**** EXTRACTED ENTRIES
3HDH161n9m: 3-hydroxyacyl-CoA dehydrogenase (n-9,C16:1) | NAD+ + (S)-3-hydroxy-(9Z)-hexadecenoyl-CoA <-> H+ + NADH + 3-ketopalmitoleoyl-CoA | mitochondrion | - | Hadha or Ehhadh or Hadh or Hsd17b10 or Hadhb | -
ACOATE161m: mitochondrial acyl-CoA thioesterase (C16:1) | h2o + hexadec-2-enoyl-CoA -> CoA + H+ + hexadecenoate (n-c16:1) | mitochondrion | - | Acot7 or Acot9 or Acot13 or Them4 or Them5 or Acot11 | -
RE2912M: Long-Chain-Fatty-Acid- Coenzyme A Ligase | CoA + atp c10h12n5o13p3 + hexadecenoate (n-c16:1) -> amp c10h12n5o7p + diphosphate + hexadec-2-enoyl-CoA | mitochondrion | - | Acsl3 | -
FAOXC1611402m: Beta oxidation fatty acid | h2o + CoA + NAD+ + hexadec-2-enoyl-CoA -> acetyl-coa + H+ + NADH + tetradecanoyl-coa (n-c14:0coa) | mitochondrion | - | Hadha and Hadhb | -
C161CPT12: carnitine O-palmitoyltransferase | l-carnitine + trans-hexadec-2-enoyl-coa <-> CoA + trans-hexadec-2-enoyl carnitine | cytosol | - | Cpt1c or Cpt1b or Cpt1a | -
C161CRN2t: C161 transport into the mitochondria | trans-hexadec-2-enoyl carnitine [cytosol] -> trans-hexadec-2-enoyl carnitine [mitochondrion] | several | - | Slc25a20 | -
C161CPT22: C161 transport into the mitochondria | CoA + trans-hexadec-2-enoyl carnitine -> l-carnitine + trans-hexadec-2-enoyl-coa | mitochondrion | - | Cpt2 | -
C180CPT1: production of stearoylcarnitine | l-carnitine + stearoyl-coa (n-c18:0coa) <-> CoA + stearoylcarnitine | cytosol | - | Cpt1c or Cpt1b or Cpt1a | -
C180CRNt: C180 transport into the mitochondria | stearoylcarnitine [cytosol] -> stearoylcarnitine [mitochondrion] | several | - | Slc25a20 | -
C180CPT2: carnitine O-stearoyl transferase | CoA + stearoylcarnitine -> l-carnitine + stearoyl-coa (n-c18:0coa) | mitochondrion | - | Cpt2 | -
C204CPT1: carnitine C20:4 transferase | c20:4-coa + l-carnitine <-> CoA + c20:4 carnitine | cytosol | - | Cpt1c or Cpt1b or Cpt1a | -
C204CRNt: arachidonic acid transport into the mitochondria | c20:4 carnitine [cytosol] -> c20:4 carnitine [mitochondrion] | several | - | Slc25a20 | -
C204CPT2: arachidonic acid transport into the mitochondria | CoA + c20:4 carnitine -> c20:4-coa + l-carnitine | mitochondrion | - | Cpt2 | -
C226CPT1: carnitine C22:6 transferase | cervonyl coenzyme a + l-carnitine <-> CoA + cervonyl carnitine | cytosol | - | Cpt1c or Cpt1b or Cpt1a | -
C226CRNt: C226 transport into the mitochondria | cervonyl carnitine [cytosol] -> cervonyl carnitine [mitochondrion] | several | - | Slc25a20 | -
C226CPT2: C226 transport into the mitochondria | CoA + cervonyl carnitine -> l-carnitine + cervonyl coenzyme a | mitochondrion | - | Cpt2 | -
ACOAD226n3m: acyl-CoA dehydrogenase (n-3,C22:6) | FAD + cervonyl coenzyme a -> FADH2 + (2E,4Z,7Z,10Z,13Z,16Z,19Z)-docosaheptaenoyl-coenzyme A | mitochondrion | - | Acadvl | -
3HAD226n3m: 3-hydroxyacyl-CoA dehydratase (n-3,C22:6) | h2o + (2E,4Z,7Z,10Z,13Z,16Z,19Z)-docosaheptaenoyl-coenzyme A <-> 3(s)-hydroxy-docosa-7,10,13,16-all-cis-tetraenoyl-coa | mitochondrion | - | Hadha | -
3HDH226n3m: 3-hydroxyacyl-CoA dehydrogenase (n-3,C22:6) | NAD+ + 3(s)-hydroxy-docosa-7,10,13,16-all-cis-tetraenoyl-coa -> H+ + NADH + (7Z,10Z,13Z,16Z)-3-oxodocosatetraenoyl-CoA(4-) | mitochondrion | - | Hadha | -
ACACT226n3m: acetyl-CoA C-acyltransferase (n-3,C22:6) | CoA + (7Z,10Z,13Z,16Z)-3-oxodocosatetraenoyl-CoA(4-) -> acetyl-coa + timnodonyl coenzyme a | mitochondrion | - | Acaa2 or Hadhb | -
ACOAD205n3m: acyl-CoA dehydrogenase (n-3,C20:5) | FAD + timnodonyl coenzyme a -> FADH2 + (2Z,5Z,8Z,11Z,14Z,17Z)-eicosahexaenoyl-CoA | mitochondrion | - | Acadvl | -
3HAD205n3m: 3-hydroxyacyl-CoA dehydratase (n-3,C20:5) | h2o + (2Z,5Z,8Z,11Z,14Z,17Z)-eicosahexaenoyl-CoA <-> (S)-3-hyroxy-(5Z,8Z,11Z,14Z,17Z)-eicosapentaenoyl-CoA | mitochondrion | - | Hadha | -
3HDH205n3m: 3-hydroxyacyl-CoA dehydrogenase (n-3,C20:5) | NAD+ + (S)-3-hyroxy-(5Z,8Z,11Z,14Z,17Z)-eicosapentaenoyl-CoA -> H+ + NADH + 3-oxo-(5Z,8Z,11Z,14Z,17Z)-eicosapentaenoyl-CoA | mitochondrion | - | Hadha | -
ACACT205n3m: acetyl-CoA C-acyltransferase (n-3,C20:5) | CoA + 3-oxo-(5Z,8Z,11Z,14Z,17Z)-eicosapentaenoyl-CoA -> acetyl-coa + (3z,6z,9z,12z,15z)-octadecapentaenoyl-coa (c18:5 fatty acyl-coa, derived from c20:5) | mitochondrion | - | Acaa2 or Hadhb | -
DDCI185n3m: Dodecenoyl-CoA isomerase (n-3,C18:5) | (2Z,6Z,9Z,12Z,15Z)-octadecapentenoyl-CoA <-> (3z,6z,9z,12z,15z)-octadecapentaenoyl-coa (c18:5 fatty acyl-coa, derived from c20:5) | mitochondrion | - | Eci2 or Eci1 | -
HMR_3428: Enoyl Coenzyme A Hydratase | 9 h2o + 9 CoA + 9 NAD+ + 4 FAD + timnodonyl coenzyme a -> 10 acetyl-coa + 9 H+ + 9 NADH + 4 FADH2 | mitochondrion | - | Hsd17b10 or Acadvl or Acadl or Acadm or Echs1 or Hadhb or Acaa2 or Acad9 | -
ACOATE226m: acyl-coenzyme A thioesterase (n-C22:6CoA) | h2o + cervonyl coenzyme a -> CoA + H+ + cervonic acid, c22:6 n-3 | mitochondrion | - | Acot7 or Acot11 or Acot13 or Acot12 or Them4 | -
FAOXC226C227m: Fatty Acid Beta Oxidation (C22:6->C22:7), Mitochondrial | FAD + cervonyl coenzyme a -> FADH2 + 2,4,7,10,13,16,19-docosaheptenoyl coenzyme a | mitochondrion | - | Acadvl | -
FAOXC227C226m: Fatty Acid Beta Oxidation (C22:7->C22:6), Mitochondrial | H+ + NADPH + 2,4,7,10,13,16,19-docosaheptenoyl coenzyme a -> NADP+ + 3,7,10,13,16,19-docosahexenoyl coenzyme a | mitochondrion | - | Decr1 | -
FAOXC226m: Isomerization (C22:6), Mitochondrial | 3,7,10,13,16,19-docosahexenoyl coenzyme a -> (2E,7Z,10Z,13Z,16Z,19Z)-docosahexaenoyl-coenzyme A | mitochondrion | - | Eci1 | -
FAOXC226C205m: Fatty Acid Beta Oxidation (C22:6->C20:5), Mitochondrial | h2o + CoA + NAD+ + (2E,7Z,10Z,13Z,16Z,19Z)-docosahexaenoyl-coenzyme A -> acetyl-coa + H+ + NADH + (5Z,8Z,11Z,14Z,17Z)-icosapentaenoyl-CoA(4-) | mitochondrion | - | Acadvl and Hadha and Hadhb | -
B_producta (DriesClose/Validation-PaRMMoSaHN): stachyose degradation
Organism: an organism or community that the file does not name
39 reactions and 5 genes.

1. UDP-N-acetyl-D-glucosamine 4-epimerase (rxn00295_c0), EC 5.1.3.2
   UDP-N-acetylglucosamine ⇌ UDP-N-acetyl-D-galactosamine  (cytosol)
   Genes: OCPOBL_00015

2. Galactosylglycerol galactohydrolase (rxn00819_c0), EC 3.2.1.22
   H2O + Galactosylglycerol → Glycerol + Galactose  (cytosol)
   Genes: OCPOBL_20190 or OCPOBL_20240

3. ATP:D-galactose 1-phosphotransferase (rxn00808_c0), EC 2.7.1.6
   ATP + Galactose → H+ + ADP + D-Galactose 1-phosphate  (cytosol)
   Genes: OCPOBL_05030

4. UTP:alpha-D-galactose-1-phosphate uridylyltransferase (rxn00355_c0), EC 2.7.7.64, 2.7.7.10
   UTP + D-Galactose 1-phosphate ⇌ PPi + UDP-galactose  (cytosol)
   Genes: OCPOBL_05035

5. UDPglucose 4-epimerase (rxn00214_c0), EC 5.1.3.2
   UDP-glucose ⇌ UDP-galactose  (cytosol)
   Genes: OCPOBL_00015

6. UDPglucose:alpha-D-galactose-1-phosphate uridylyltransferase (rxn00701_c0), EC 2.7.7.12
   UDP-glucose + D-Galactose 1-phosphate ⇌ Glucose-1-phosphate + UDP-galactose  (cytosol)
   Genes: OCPOBL_05035

7. UTP:alpha-D-glucose-1-phosphate uridylyltransferase (rxn00213_c0), EC 2.7.7.64, 2.7.7.9
   UTP + Glucose-1-phosphate ⇌ PPi + UDP-glucose  (cytosol)

8. 3-O-alpha-D-Galactosyl-1D-myo-inositol galactohydrolase (rxn00890_c0), EC 3.2.1.22
   H2O + Galactinol → Galactose + L-Inositol  (cytosol)
   Genes: OCPOBL_20190 or OCPOBL_20240

9. Epimelibiose galactohydrolase (rxn00977_c0), EC 3.2.1.22
   H2O + Epimelibiose → Galactose + D-Mannose  (cytosol)
   Genes: OCPOBL_20190 or OCPOBL_20240

10. Melibiitol galactohydrolase (rxn02093_c0), EC 3.2.1.22
   H2O + Melibiitol → Sorbitol + Galactose  (cytosol)
   Genes: OCPOBL_20190 or OCPOBL_20240

11. dTDPglucose 4-epimerase (rxn02138_c0), EC 5.1.3.2
   dTDPglucose ⇌ dTDP-galactose  (cytosol)
   Genes: OCPOBL_00015

12. a-galactosidase (stachyose) (rxn02596_c0), EC 3.2.1.22
   H2O + Stachyose → Melitose + Galactose  (cytosol)
   Genes: OCPOBL_20190 or OCPOBL_20240

13. Raffinose galactohydrolase (rxn00818_c0), EC 3.2.1.22
   H2O + Melitose → Sucrose + Galactose  (cytosol)
   Genes: OCPOBL_20190 or OCPOBL_20240

14. Raffinose galactohydrolase (rxn15140_c0), EC 3.2.1.22
   H2O + Melitose → Sucrose + beta D-Galactose  (cytosol)
   Genes: OCPOBL_20190 or OCPOBL_20240

15. ATP:D-galactose 1-phosphotransferase (rxn15120_c0), EC 2.7.1.6
   ATP + beta D-Galactose → H+ + ADP + D-Galactose 1-phosphate  (cytosol)
   Genes: OCPOBL_05030

16. Raffinose galactohydrolase (rxn15141_c0), EC 3.2.1.22
   H2O + Melitose → Sucrose + alpha-D-Galactose  (cytosol)
   Genes: OCPOBL_20190 or OCPOBL_20240

17. ATP:D-galactose 1-phosphotransferase (rxn15121_c0), EC 2.7.1.6
   ATP + alpha-D-Galactose → H+ + ADP + D-Galactose 1-phosphate  (cytosol)
   Genes: OCPOBL_05030

18. alpha-galactosidase, putative / melibiase, putative / alpha-D-galactoside galactohydrolase, putative (rxn02822_c0), EC 3.2.1.22
   H2O + Digalactosylceramide ⇌ Galactose + Cerebroside  (cytosol)
   Genes: OCPOBL_20190 or OCPOBL_20240

19. alpha-galactosidase, putative / melibiase, putative / alpha-D-galactoside galactohydrolase, putative (rxn06701_c0), EC 3.2.1.22
   H2O + DGDG ⇌ Galactose + MGDG  (cytosol)
   Genes: OCPOBL_20190 or OCPOBL_20240

20. rxn03838 (rxn03838_c0), EC 3.2.1.22
   H2O + Manninotriose → Galactose + Melibiose  (cytosol)
   Genes: OCPOBL_20190 or OCPOBL_20240

21. melibiose galactohydrolase (rxn00817_c0), EC 3.2.1.22
   H2O + Melibiose → D-Glucose + Galactose  (cytosol)
   Genes: OCPOBL_20190 or OCPOBL_20240

22. alpha-D-galactosidase (rxn15138_c0), EC 3.2.1.22
   H2O + Melibiose → beta-D-Glucose + alpha-D-Galactose  (cytosol)
   Genes: OCPOBL_20190 or OCPOBL_20240

23. melibiose galactohydrolase (rxn15139_c0), EC 3.2.1.22
   H2O + Melibiose → ALPHA-D-GLUCOSE + alpha-D-Galactose  (cytosol)
   Genes: OCPOBL_20190 or OCPOBL_20240

24. Digalactosylceramide galactohydrolase (rxn11587_c0), EC 3.2.1.22
   H2O + Digalactosylceramide → Galactose + Cerebroside  (cytosol)
   Genes: OCPOBL_20190 or OCPOBL_20240

25. Digalactosyl-diacylglycerol galactohydrolase (rxn11609_c0), EC 3.2.1.22
   H2O + DGDG → Galactose + MGDG  (cytosol)
   Genes: OCPOBL_20190 or OCPOBL_20240

26. Galactosylglycerol galactohydrolase (rxn15142_c0), EC 3.2.1.22
   H2O + Galactosylglycerol → Glycerol + beta D-Galactose  (cytosol)
   Genes: OCPOBL_20190 or OCPOBL_20240

27. Galactosylglycerol galactohydrolase (rxn15143_c0), EC 3.2.1.22
   H2O + Galactosylglycerol → Glycerol + alpha-D-Galactose  (cytosol)
   Genes: OCPOBL_20190 or OCPOBL_20240

28. 1-alpha-D-Galactosyl-myo-inositol galactohydrolase (rxn15152_c0), EC 3.2.1.22
   H2O + Galactinol → L-Inositol + beta D-Galactose  (cytosol)
   Genes: OCPOBL_20190 or OCPOBL_20240

29. 1-alpha-D-Galactosyl-myo-inositol galactohydrolase (rxn15153_c0), EC 3.2.1.22
   H2O + Galactinol → L-Inositol + alpha-D-Galactose  (cytosol)
   Genes: OCPOBL_20190 or OCPOBL_20240

30. Epimelibiose galactohydrolase (rxn15179_c0), EC 3.2.1.22
   H2O + Epimelibiose → alpha-D-Galactose + ALPHA-D-MANNOSE  (cytosol)
   Genes: OCPOBL_20190 or OCPOBL_20240

31. Melibiitol galactohydrolase (rxn15379_c0), EC 3.2.1.22
   H2O + Melibiitol → Sorbitol + beta D-Galactose  (cytosol)
   Genes: OCPOBL_20190 or OCPOBL_20240

32. Melibiitol galactohydrolase (rxn15380_c0), EC 3.2.1.22
   H2O + Melibiitol → Sorbitol + alpha-D-Galactose  (cytosol)
   Genes: OCPOBL_20190 or OCPOBL_20240

33. R03634 (rxn15417_c0), EC 3.2.1.22
   H2O + Stachyose → Melitose + beta D-Galactose  (cytosol)
   Genes: OCPOBL_20190 or OCPOBL_20240

34. R03634 (rxn15418_c0), EC 3.2.1.22
   H2O + Stachyose → Melitose + alpha-D-Galactose  (cytosol)
   Genes: OCPOBL_20190 or OCPOBL_20240

35. Digalactosylceramide galactohydrolase (rxn15444_c0), EC 3.2.1.22
   H2O + Digalactosylceramide → beta D-Galactose + Cerebroside  (cytosol)
   Genes: OCPOBL_20190 or OCPOBL_20240

36. Digalactosylceramide galactohydrolase (rxn15445_c0), EC 3.2.1.22
   H2O + Digalactosylceramide → Cerebroside + alpha-D-Galactose  (cytosol)
   Genes: OCPOBL_20190 or OCPOBL_20240

37. Digalactosyl-diacylglycerol galactohydrolase (rxn15468_c0), EC 3.2.1.22
   H2O + 2,3-Di-O-acyl-1-O-(6-O-alpha-D-galactosyl-beta-D-galactosyl)-D- glycerol → beta D-Galactose + MGDG  (cytosol)
   Genes: OCPOBL_20190 or OCPOBL_20240

38. Digalactosyl-diacylglycerol galactohydrolase (rxn15469_c0), EC 3.2.1.22
   H2O + 2,3-Di-O-acyl-1-O-(6-O-alpha-D-galactosyl-beta-D-galactosyl)-D- glycerol → MGDG + alpha-D-Galactose  (cytosol)
   Genes: OCPOBL_20190 or OCPOBL_20240

39. R05549 (rxn15541_c0), EC 3.2.1.22
   H2O + Manninotriose → Melibiose + alpha-D-Galactose  (cytosol)
   Genes: OCPOBL_20190 or OCPOBL_20240
4-methyl-3-oxo-hexanoyl-ACPNADP+ oxidoreductase | 4-methyl-3-oxo-hexanoyl-ACP + H+ + NADPH <=> 4-methyl-3-hydroxy-hexanoyl-ACP + NADP+ | cytosol | - | g.1482.peg.359 | -
4-methyl-3-hydroxy-hexanoyl-ACP hydro-lyase | 4-methyl-3-hydroxy-hexanoyl-ACP => 4-methyl-trans-hex-2-enoyl-ACP + H2O | cytosol | - | unknown gene | -
4mthex2eACP[c][e]:nad[c]P+ oxidoreductase (A-specific) | 4-methyl-trans-hex-2-enoyl-ACP + H+ + NADPH => 4-methyl-hexanoyl-ACP + NADP+ | cytosol | - | unknown gene | -
4-methyl-hexanoyl-ACPmalonyl-[acyl-carrier-protein] C-acyltransferase (decarboxylating) | 4-methyl-hexanoyl-ACP + H+ + Malonyl-[acyl-carrier protein] => 6-methyl-3-oxo-octanoyl-ACP + acyl carrier protein + CO2 | cytosol | - | unknown gene | -
6-methyl-3-oxo-octanoyl-ACPNADP+ oxidoreductase | 6-methyl-3-oxo-octanoyl-ACP + H+ + NADPH <=> 6-methyl-3-hydroxy-octanoyl-ACP + NADP+ | cytosol | - | g.1482.peg.359 | -
6-methyl-3-hydroxy-octanoyl-ACP hydro-lyase | 6-methyl-3-hydroxy-octanoyl-ACP => 6-methyl-trans-oct-2-enoyl-ACP + H2O | cytosol | - | unknown gene | -
6-methyl-trans-oct-2-enoyl-ACPNAD+ oxidoreductase (A-specific) | 6-methyl-trans-oct-2-enoyl-ACP + H+ + NADH => 6-methyl-octanoyl-ACP + NAD+ | cytosol | - | unknown gene | -
6-methyl-octanoyl-ACPmalonyl-[acyl-carrier-protein] C-acyltransferase (decarboxylating) | 6-methyl-octanoyl-ACP + H+ + Malonyl-[acyl-carrier protein] => 8-methyl-3-oxo-decanoyl-ACP + acyl carrier protein + CO2 | cytosol | - | unknown gene | -
8-methyl-3-oxo-decanoyl-ACPNADP+ oxidoreductase | 8-methyl-3-oxo-decanoyl-ACP + H+ + NADPH <=> 8-methyl-3-hydroxy-decanoyl-ACP + NADP+ | cytosol | - | g.1482.peg.359 | -
8-methyl-3-hydroxy-decanoyl-ACP hydro-lyase | 8-methyl-3-hydroxy-decanoyl-ACP => 8-methyl-trans-dec-2-enoyl-ACP + H2O | cytosol | - | unknown gene | -
8-methyl-trans-dec-2-enoyl-ACPNAD+ oxidoreductase (A-specific) | 8-methyl-trans-dec-2-enoyl-ACP + H+ + NADH => 8-methyl-decanoyl-ACP + NAD+ | cytosol | - | unknown gene | -
8-methyl-decanoyl-ACPmalonyl-[acyl-carrier-protein] C-acyltransferase (decarboxylating) | 8-methyl-decanoyl-ACP + H+ + Malonyl-[acyl-carrier protein] => 10-methyl-3-oxo-dodecanoyl-ACP + acyl carrier protein + CO2 | cytosol | - | unknown gene | -
10-methyl-3-oxo-dodecanoyl-ACPNADP+ oxidoreductase | 10-methyl-3-oxo-dodecanoyl-ACP + H+ + NADPH <=> 10-methyl-3-hydroxy-dodecanoyl-ACP + NADP+ | cytosol | - | g.1482.peg.359 | -

Subsystem: Fatty acid synthesis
********
Take the lines from the first line of the listing up to and including the line with "FAOXC1611402m: Beta oxidation" and give them again exactly.

3HDH161n9m: 3-hydroxyacyl-CoA dehydrogenase (n-9,C16:1) | NAD+ + (S)-3-hydroxy-(9Z)-hexadecenoyl-CoA <-> H+ + NADH + 3-ketopalmitoleoyl-CoA | mitochondrion | - | Hadha or Ehhadh or Hadh or Hsd17b10 or Hadhb | -
ACOATE161m: mitochondrial acyl-CoA thioesterase (C16:1) | h2o + hexadec-2-enoyl-CoA -> CoA + H+ + hexadecenoate (n-c16:1) | mitochondrion | - | Acot7 or Acot9 or Acot13 or Them4 or Them5 or Acot11 | -
RE2912M: Long-Chain-Fatty-Acid- Coenzyme A Ligase | CoA + atp c10h12n5o13p3 + hexadecenoate (n-c16:1) -> amp c10h12n5o7p + diphosphate + hexadec-2-enoyl-CoA | mitochondrion | - | Acsl3 | -
FAOXC1611402m: Beta oxidation fatty acid | h2o + CoA + NAD+ + hexadec-2-enoyl-CoA -> acetyl-coa + H+ + NADH + tetradecanoyl-coa (n-c14:0coa) | mitochondrion | - | Hadha and Hadhb | -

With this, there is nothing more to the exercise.